Though in public he’s quietly reflective and not prone to chest-beating, Connaughton is no rookie in the high-pressure, review-driven world of haute dining. His résumé includes some of the most important restaurants in the world and he is cofounder of the culinary research group Pilot R& D, a pioneering company focused on food science. Recently he finished a book on cooking with donabe, ancient Japanese clay cooking pots.
For her part, Katina presides over the 5-acre Single Thread Farm, which is tucked away in Alexander Valley. Carved out of fallow land on winemaker Pete Seghesio’s San Lorenzo vineyard property, the farm took months just to prepare for planting. Visitors travel past a flock of laying hens and green grapevines before they spot Katina’s greenhouse and neatly plowed rows.
This is the heart of the restaurant, where the seasons, the microclimates and the terroir drive everything. It’s all hands on deck, with family members, chefs and anyone else who can handle a shovel, a set of clippers or a bale of hay pressed into service. A tangled orchard borders the farm, with fruit and olive trees Katina hopes to rehabilitate. This isn’t gentleman farming, but hard, sweaty, dirt-under-your-fingernails work that has helped Katina get an intimate feel for what will grow there, and how to best utilize the space.
Natives of Los Angeles, the Connaughtons were high school sweethearts and have spent more than 20 years traveling the world, planning for a someday restaurant like Single Thread.
They moved to Sonoma County from the U.K. in 2011, and say they felt at home almost instantly. The location seemed a good fit for the restaurant they envisioned as a guest experience that’s an extension of their family, rather than a rigid, uptight encounter.
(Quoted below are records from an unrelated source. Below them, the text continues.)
Organism: Populus trichocarpa
Source: PoplarCyc Gramene table (computationally predicted pathway/genome database)

Steps:
1. D-glucopyranose 6-phosphate => 1D-myo-inositol 3-monophosphate (EC 5.5.1.4)
   enzyme: inositol-3-phosphate synthase, encoded by GDPS-53989, GDPS-49824, GDPS-53988, GDPS-47011, GDPS-47012, GDPS-53987, GDPS-53985
2. myo-inositol + ATP => H+ + 1D-myo-inositol 3-monophosphate + ADP (EC 2.7.1.64)
   no enzyme is linked to this step in the database
3. 1D-myo-inositol 3-monophosphate + ATP => H+ + D-myo-inositol (3,4)-bisphosphate + ADP
   no enzyme is linked to this step in the database
   follows step 1
4. D-myo-inositol (3,4)-bisphosphate + ATP => H+ + D-myo-inositol (3,4,6)-trisphosphate + ADP
   no enzyme is linked to this step in the database
5. D-myo-inositol (3,4,6)-trisphosphate + ATP => H+ + D-myo-inositol (3,4,5,6)-tetrakisphosphate + ADP
   no enzyme is linked to this step in the database
6. D-myo-inositol (3,4,5,6)-tetrakisphosphate + ATP => H+ + D-myo-inositol 1,3,4,5,6-pentakisphosphate + ADP (EC 2.7.1.134)
   enzyme: inositol-tetrakisphosphate 1-kinase, encoded by GDPS-53691, GDPS-52085, GDPS-46484, GDPS-48969, GDPS-46882
7. ATP + D-myo-inositol 1,3,4,5,6-pentakisphosphate => ADP + phytate + H+ (EC 2.7.1.158)
   enzyme: inositol-pentakisphosphate 2-kinase, encoded by GDPS-49208, GDPS-52685

Genes (14): GDPS-53989, GDPS-49824, GDPS-53988, GDPS-47011, GDPS-47012, GDPS-53987, GDPS-53985, GDPS-53691, GDPS-52085, GDPS-46484, GDPS-48969, GDPS-46882, GDPS-49208, GDPS-52685

Pathway name: 1D-myo-inositol hexakisphosphate biosynthesis III (Spirodela polyrrhiza)

Identifier: PWY-4661
Synonyms: lipid-independent phytic acid biosynthesis; lipid-independent InsP6 biosynthesis; lipid-independent phytate biosynthesis; hexakisphosphate biosynthesis (lipid-independent); phytate biosynthesis
Pathway class: Phytate Biosynthesis
Linked pathways: myo-inositol -> myo-inositol biosynthesis
Evidence in the reference record: computational

Summary (from the reference record of this pathway):
General Information: Phytate (phytic acid) is the most abundant myo-inositol phosphate (hexakisphosphate) in plant cells. Phytate serves as a storage form of myo-inositol, phosphate and mineral nutrients for utilization during seed germination and seedling growth. It is deposited within single-membrane storage organelles referred to as protein bodies and is usually present as mixed complexes with minerals (K+, Mg2+, Ca2+, Fe2+, Zn2+) known as phytin [PMID 11590064, 8744268]. Up to 80% of the total seed phosphorus is stored in phytin [PMID 15700415]. Although phytate is found in large quantities in seeds, it is also present in other plant tissues and organs such as pollen, roots, tuber and turions (for review see [PMID 14568069]). The potential of phytate to form very stable complexes with mineral and proteins confers upon this molecule its notorious antinutritional properties. Humans and monogastric animals lack the hydrolytic phytases in their digestive tract. Therefore, the high concentrations of phytate in food grains and its ability to chelate mineral cations compromise mineral absorption. Undigested phytate in animal waste also contributes to eutrophication and environmental phosphorus pollution [PMID 11590064, 11906835]. Currently, little is known of the biosynthesis of phytate. There appears to be several routes of synthesis: a lipid-dependent route which uses Ins(1,4,5)P3 produced from phosphatidylinositol 4,5-biphosphate hydrolysis by phospholipase C, and a lipid-independent route relying on the phosphorylation of myo-inositol or Ins(3)P. This Pathway in Plants: To date the biosynthesis of phytate following this pathway has only been fully reported in the aquatic monocotyledonous plant Spirodela polyrhiza [PMID 8660287] and differs from that reported in the slime mould Dictyostelium discoideum (which goes via Ins(3,4,5)P3 instead of Ins(3,4,6)P3 in this pathway). The sequence of conversions from Ins(3)P1 to phytate has been evidenced by feeding radiolabeled inositol phosphates to Spirodela polyrhiza. No enzymes are available for this organism. Several enzymes have been characterized in maize where this pathway is likely to occur [PMID 15237968, 12586875, 15918884]. Ins(3)P1 can be obtained from two different routes: the conversion of glucose-6-phosphate or myo-inositol. The first reaction is performed by an Ins(3)P1 synthase (MIPS) [PMID 15237968]. The second reaction is catalyzed by a myo-inositol kinase [PMID 15918884]. The enzymes allowing the conversion of Ins(3)P1 to phytate in this pathway have not been characterized in great detail as yet. However a myo-inositol polyphosphate kinase has been detected in maize which phosphorylates Ins(3,4,5,6)P4. Unfortunately, the exact nature of the kinase activity of this enzyme is not yet know as the reaction product have not been characterized [PMID 12586875].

The Connaughtons and their staff have spent more than 18 months working on every detail, and will continue to hone the bespoke experience to a fine sheen. Doing that in the limelight creates a heavy yoke of expectation. But Single Thread seems well on its way to becoming a culinary jewel in the crown of the Sonoma County dining scene, showcasing the unique bounty of our county — from the farm to each of Single Thread’s beautiful plates.